I felt the consciousness I absorbed from my mother move through me during a very gentle breathwork session— not in chaos, but in quiet knowing. I saw my newborn-self being held by my parents and a wave of her subconscious consuming me - her deep sense of instability, her longing for safety, and her struggle to believe in herself — I took it all on without realizing it when I was only seconds old. These patterns shaped how I moved through the world. I inherited her uncertainty, her self-doubt, not because she wanted that for me, but because we share a consciousness. This awareness arrived to me during breathwork, in my body, not my mind. Breathwork has helped me meet those inherited patterns with compassion instead of judgment — to witness what was never truly mine and begin to let it go. That’s power.
This is what gentle breathwork has taught me. It doesn’t force transformation — it invites it. It doesn’t demand you crack open — it lets you softly open.
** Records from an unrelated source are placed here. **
HMR_1692No1: (No1) | 7.93651e-05 prot_P51648 [extracellular] + pmet_HMR_1692 [cytosol] -> 3alpha,7alpha-dihydroxy-5beta-cholestanate [cytosol] + H+ [cytosol] + NADH [cytosol] | several | - | ALDH3A2 | -
HMR_1692No2: (No2) | 7.93651e-05 prot_P05091 [extracellular] + pmet_HMR_1692 [cytosol] -> 3alpha,7alpha-dihydroxy-5beta-cholestanate [cytosol] + H+ [cytosol] + NADH [cytosol] | several | - | ALDH2 | -
HMR_1692No3: (No3) | 7.93651e-05 prot_P30837 [extracellular] + pmet_HMR_1692 [cytosol] -> 3alpha,7alpha-dihydroxy-5beta-cholestanate [cytosol] + H+ [cytosol] + NADH [cytosol] | several | - | ALDH1B1 | -
HMR_1692No4: (No4) | 7.93651e-05 prot_P49189 [extracellular] + pmet_HMR_1692 [cytosol] -> 3alpha,7alpha-dihydroxy-5beta-cholestanate [cytosol] + H+ [cytosol] + NADH [cytosol] | several | - | ALDH9A1 | -
HMR_1692No5: (No5) | 7.93651e-05 prot_P49419 [extracellular] + pmet_HMR_1692 [cytosol] -> 3alpha,7alpha-dihydroxy-5beta-cholestanate [cytosol] + H+ [cytosol] + NADH [cytosol] | several | - | ALDH7A1 | -
HMR_1694No1: (No1) | 1.87688e-05 prot_P09110 [extracellular] + pmet_HMR_1694 [cytosol] -> 3alpha,7alpha-dihydroxy-5beta-cholestanate [mitochondria] | several | - | ACAA1 | -
HMR_1694No2: (No2) | 1.87688e-05 prot_P55084 [extracellular] + pmet_HMR_1694 [cytosol] -> 3alpha,7alpha-dihydroxy-5beta-cholestanate [mitochondria] | several | - | HADHB | -
HMR_1694No3: (No3) | 1.87688e-05 prot_Q9ULV0 [extracellular] + pmet_HMR_1694 [cytosol] -> 3alpha,7alpha-dihydroxy-5beta-cholestanate [mitochondria] | several | - | MYO5B | -
HMR_1694No4: (No4) | 1.87688e-05 prot_P42765 [extracellular] + pmet_HMR_1694 [cytosol] -> 3alpha,7alpha-dihydroxy-5beta-cholestanate [mitochondria] | several | - | ACAA2 | -
HMR_1697No1: (No1) | 0.000178148 prot_Q9Y2P5 [extracellular] + pmet_HMR_1697 [cytosol] -> 25(R)DHCA-CoA [cytosol] + AMP [cytosol] + PPi [cytosol] | several | - | SLC27A5 | -
HMR_1697No2: (No2) | 0.00957854 prot_O14975 [extracellular] + pmet_HMR_1697 [cytosol] -> 25(R)DHCA-CoA [cytosol] + AMP [cytosol] + PPi [cytosol] | several | - | SLC27A2 | -
HMR_1699No1: (No1) | 0.000178148 prot_Q9Y2P5 [extracellular] + pmet_HMR_1699 [endoplasmic reticulum] -> 25(R)DHCA-CoA [endoplasmic reticulum] + AMP [endoplasmic reticulum] + PPi [endoplasmic reticulum] | several | - | SLC27A5 | -
HMR_1699No2: (No2) | 0.00957854 prot_O14975 [extracellular] + pmet_HMR_1699 [endoplasmic reticulum] -> 25(R)DHCA-CoA [endoplasmic reticulum] + AMP [endoplasmic reticulum] + PPi [endoplasmic reticulum] | several | - | SLC27A2 | -
HMR_1700No1: (No1) | 0.000178148 prot_Q9Y2P5 [extracellular] + pmet_HMR_1700 [peroxisome] -> 25(R)DHCA-CoA [peroxisome] + AMP [peroxisome] + PPi [peroxisome] | several | - | SLC27A5 | -
HMR_1700No2: (No2) | 0.00957854 prot_O14975 [extracellular] + pmet_HMR_1700 [peroxisome] -> 25(R)DHCA-CoA [peroxisome] + AMP [peroxisome] + PPi [peroxisome] | several | - | SLC27A2 | -
HMR_1710No1: (No1) | 1.87688e-05 prot_P09110 [extracellular] + pmet_HMR_1710 [peroxisome] -> chenodeoxycholoyl-CoA [peroxisome] + propanoyl-CoA [peroxisome] | several | - | ACAA1 | -
HMR_1710No2: (No2) | 9.4162e-06 prot_P22307 [extracellular] + pmet_HMR_1710 [peroxisome] -> chenodeoxycholoyl-CoA [peroxisome] + propanoyl-CoA [peroxisome] | several | - | SCP2 | -
HMR_1710No3: (No3) | 1.87688e-05 prot_Q9ULV0 [extracellular] + pmet_HMR_1710 [peroxisome] -> chenodeoxycholoyl-CoA [peroxisome] + propanoyl-CoA [peroxisome] | several | - | MYO5B | -
HMR_1718No1: (No1) | 8.41751e-07 prot_O00154 [extracellular] + pmet_HMR_1718 [cytosol] -> chenodiol [cytosol] + CoA [cytosol] | several | - | ACOT7 | -
HMR_1718No2: (No2) | 8.41751e-07 prot_P49753 [extracellular] + pmet_HMR_1718 [cytosol] -> chenodiol [cytosol] + CoA [cytosol] | several | - | ACOT2 | -
HMR_1718No3: (No3) | 8.41751e-07 prot_Q14032 [extracellular] + pmet_HMR_1718 [cytosol] -> chenodiol [cytosol] + CoA [cytosol] | several | - | BAAT | -
HMR_1718No4: (No4) | 8.41751e-07 prot_Q8N9L9 [extracellular] + pmet_HMR_1718 [cytosol] -> chenodiol [cytosol] + CoA [cytosol] | several | - | ACOT4 | -
HMR_1718No5: (No5) | 8.41751e-07 prot_Q86TX2 [extracellular] + pmet_HMR_1718 [cytosol] -> chenodiol [cytosol] + CoA [cytosol] | several | - | ACOT1 | -
HMR_1718No6: (No6) | 1.59642e-07 prot_Q3I5F7 [extracellular] + pmet_HMR_1718 [cytosol] -> chenodiol [cytosol] + CoA [cytosol] | several | - | ACOT6 | -
HMR_1726No1: (No1) | 0.000178148 prot_Q9Y2P5 [extracellular] + pmet_HMR_1726 [cytosol] -> ATP [cytosol] + chenodiol [cytosol] + CoA [cytosol] | several | - | SLC27A5 | -
HMR_1726No2: (No2) | 0.000231481 prot_O14975 [extracellular] + pmet_HMR_1726 [cytosol] -> ATP [cytosol] + chenodiol [cytosol] + CoA [cytosol] | several | - | SLC27A2 | -
HMR_1727No1: (No1) | 0.000178148 prot_Q9Y2P5 [extracellular] + pmet_HMR_1727 [endoplasmic reticulum] -> ATP [endoplasmic reticulum] + chenodiol [endoplasmic reticulum] + CoA [endoplasmic reticulum] | several | - | SLC27A5 | -
HMR_1727No2: (No2) | 0.000231481 prot_O14975 [extracellular] + pmet_HMR_1727 [endoplasmic reticulum] -> ATP [endoplasmic reticulum] + chenodiol [endoplasmic reticulum] + CoA [endoplasmic reticulum] | several | - | SLC27A2 | -
HMR_1754No1: (No1) | 0.000178148 prot_Q9Y2P5 [extracellular] + pmet_HMR_1754 [cytosol] -> 25(R)TetraHCA-CoA [cytosol] + AMP [cytosol] + H2O [cytosol] + PPi [cytosol] | several | - | SLC27A5 | -
HMR_1754No2: (No2) | 0.00957854 prot_O14975 [extracellular] + pmet_HMR_1754 [cytosol] -> 25(R)TetraHCA-CoA [cytosol] + AMP [cytosol] + H2O [cytosol] + PPi [cytosol] | several | - | SLC27A2 | -
HMR_1756No1: (No1) | 0.000178148 prot_Q9Y2P5 [extracellular] + pmet_HMR_1756 [cytosol] -> 3,7,24THCA-CoA [cytosol] + AMP [cytosol] + H2O [cytosol] + PPi [cytosol] | several | - | SLC27A5 | -
HMR_1756No2: (No2) | 0.00957854 prot_O14975 [extracellular] + pmet_HMR_1756 [cytosol] -> 3,7,24THCA-CoA [cytosol] + AMP [cytosol] + H2O [cytosol] + PPi [cytosol] | several | - | SLC27A2 | -
HMR_1783No1: (No1) | 0.00231481 prot_P14060 [extracellular] + pmet_HMR_1783 [endoplasmic reticulum] -> 7alpha-hydroxycholest-4-en-3-one [endoplasmic reticulum] + H+ [endoplasmic reticulum] + NADH [endoplasmic reticulum] | several | - | HSD3B1 | -
HMR_1783No2: (No2) | 0.00231481 prot_P26439 [extracellular] + pmet_HMR_1783 [endoplasmic reticulum] -> 7alpha-hydroxycholest-4-en-3-one [endoplasmic reticulum] + H+ [endoplasmic reticulum] + NADH [endoplasmic reticulum] | several | - | HSD3B2 | -
Reaction sequence 6:
(1) 3-Methyl-2-oxobutanoic acid + Acetyl-CoA <=> alpha-Isopropylmalate. Reaction R01213. No gene of this genome is placed on this step.
(2) alpha-Isopropylmalate <=> (2R,3S)-3-Isopropylmalate. alpha-Isopropylmalate <=> 2-Isopropylmaleate + H2O (R03968, EC 4.2.1.33). Catalysed by 3-isopropylmalate/(R)-2-methylmalate dehydratase large subunit: leuC (LK433_10725); 3-isopropylmalate/(R)-2-methylmalate dehydratase small subunit: leuD (LK433_10720). Then: (2R,3S)-3-Isopropylmalate <=> 2-Isopropylmaleate + H2O (R04001, EC 4.2.1.33). Catalysed by 3-isopropylmalate/(R)-2-methylmalate dehydratase large subunit: leuC; 3-isopropylmalate/(R)-2-methylmalate dehydratase small subunit: leuD.
(3) (2R,3S)-3-Isopropylmalate => 4-Methyl-2-oxopentanoate. (2R,3S)-3-Isopropylmalate + NAD+ <=> (2S)-2-Isopropyl-3-oxosuccinate + NADH + H+ (R04426, EC 1.1.1.85). Catalysed by 3-isopropylmalate dehydrogenase: leuB (LK433_10710). Then: 4-Methyl-2-oxopentanoate + CO2 <=> (2S)-2-Isopropyl-3-oxosuccinate (R01652). Non-enzymatic.

Reaction sequence 7:
(1) D-Glucose 1-phosphate <=> dTDP-glucose. dTTP + D-Glucose 1-phosphate <=> Diphosphate + dTDP-glucose (R02328, EC 2.7.7.24). Catalysed by glucose-1-phosphate thymidylyltransferase: rfbA (LK433_11925).
(2) dTDP-glucose <=> dTDP-4-oxo-6-deoxy-D-glucose. Reaction R06513. No gene of this genome is placed on this step.
(3) dTDP-4-oxo-6-deoxy-D-glucose <=> dTDP-4-dehydro-beta-L-rhamnose (R06514, EC 5.1.3.13). Catalysed by dTDP-4-dehydrorhamnose 3,5-epimerase: rfbC (LK433_09090).
(4) dTDP-4-dehydro-beta-L-rhamnose <=> dTDP-L-rhamnose. dTDP-L-rhamnose + NADP+ <=> dTDP-4-dehydro-beta-L-rhamnose + NADPH + H+ (R02777, EC 1.1.1.133). Catalysed by dTDP-4-dehydrorhamnose reductase: rfbD (LK433_06620).

Reaction sequence 8:
(1) Acetyl-CoA + Oxaloacetate <=> Citrate. Citrate + CoA <=> Acetyl-CoA + H2O + Oxaloacetate (R00351, EC 2.3.3.1). Catalysed by citrate synthase: LK433_06205, LK433_07040.
(2) Citrate <=> cis-Aconitate. Citrate <=> cis-Aconitate + H2O (R01325, EC 4.2.1.3). Catalysed by aconitate hydratase: LK433_07035.
(3) cis-Aconitate <=> Isocitrate. Isocitrate <=> cis-Aconitate + H2O (R01900, EC 4.2.1.3). Catalysed by aconitate hydratase: LK433_07035.
(4) Isocitrate <=> Glyoxylate. Reaction R00479. No gene of this genome is placed on this step.
(5) Acetyl-CoA + Glyoxylate => (S)-Malate. Reaction R00472 or R00473 then R10612. No gene of this genome is placed on this step.
(6) (S)-Malate <=> Oxaloacetate. (S)-Malate + NAD+ <=> Oxaloacetate + NADH + H+ (R00342, EC 1.1.1.37). Catalysed by malate dehydrogenase: LK433_00625.

Reaction sequence 9:
(1) L-Aspartate <=> 4-Phospho-L-aspartate. Reaction R00480 (thrA), as in step 1 of reaction sequence 3.
(2) 4-Phospho-L-aspartate <=> L-Aspartate 4-semialdehyde. Reaction R02291. No gene of this genome is placed on this step.
(3) L-Aspartate 4-semialdehyde <=> L-Homoserine. L-Homoserine + NAD+ <=> L-Aspartate 4-semialdehyde + NADH + H+ (R01773, EC 1.1.1.3). Catalysed by bifunctional aspartokinase / homoserine dehydrogenase 1: thrA. Alternatively: L-Homoserine + NADP+ <=> L-Aspartate 4-semialdehyde + NADPH + H+ (R01775, EC 1.1.1.3). Catalysed by bifunctional aspartokinase / homoserine dehydrogenase 1: thrA.
(4) L-Homoserine <=> O-Phospho-L-homoserine. Reaction R01771. No gene of this genome is placed on this step.
(5) O-Phospho-L-homoserine <=> L-Threonine. O-Phospho-L-homoserine + H2O <=> L-Threonine + Orthophosphate (R01466, EC 4.2.3.1). Catalysed by threonine synthase: thrC (LK433_07775).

It creates a safe and spacious container for the subconscious to speak. When the body is calm and the breath is soft, the nervous system shifts out of survival mode — and that’s when deeper truths begin to rise. In this state, old beliefs, memories, and emotional imprints can surface in a way that feels manageable, not overwhelming. Patterns that were once hidden become easier to witness with compassion. Over time, this gentle approach allows us to rewire old narratives, release stored tension, and access the wisdom that’s been living beneath the surface all along.
Not every healing moment has to be big or loud.
Sometimes, the breath that barely makes a sound is the one that carries you home.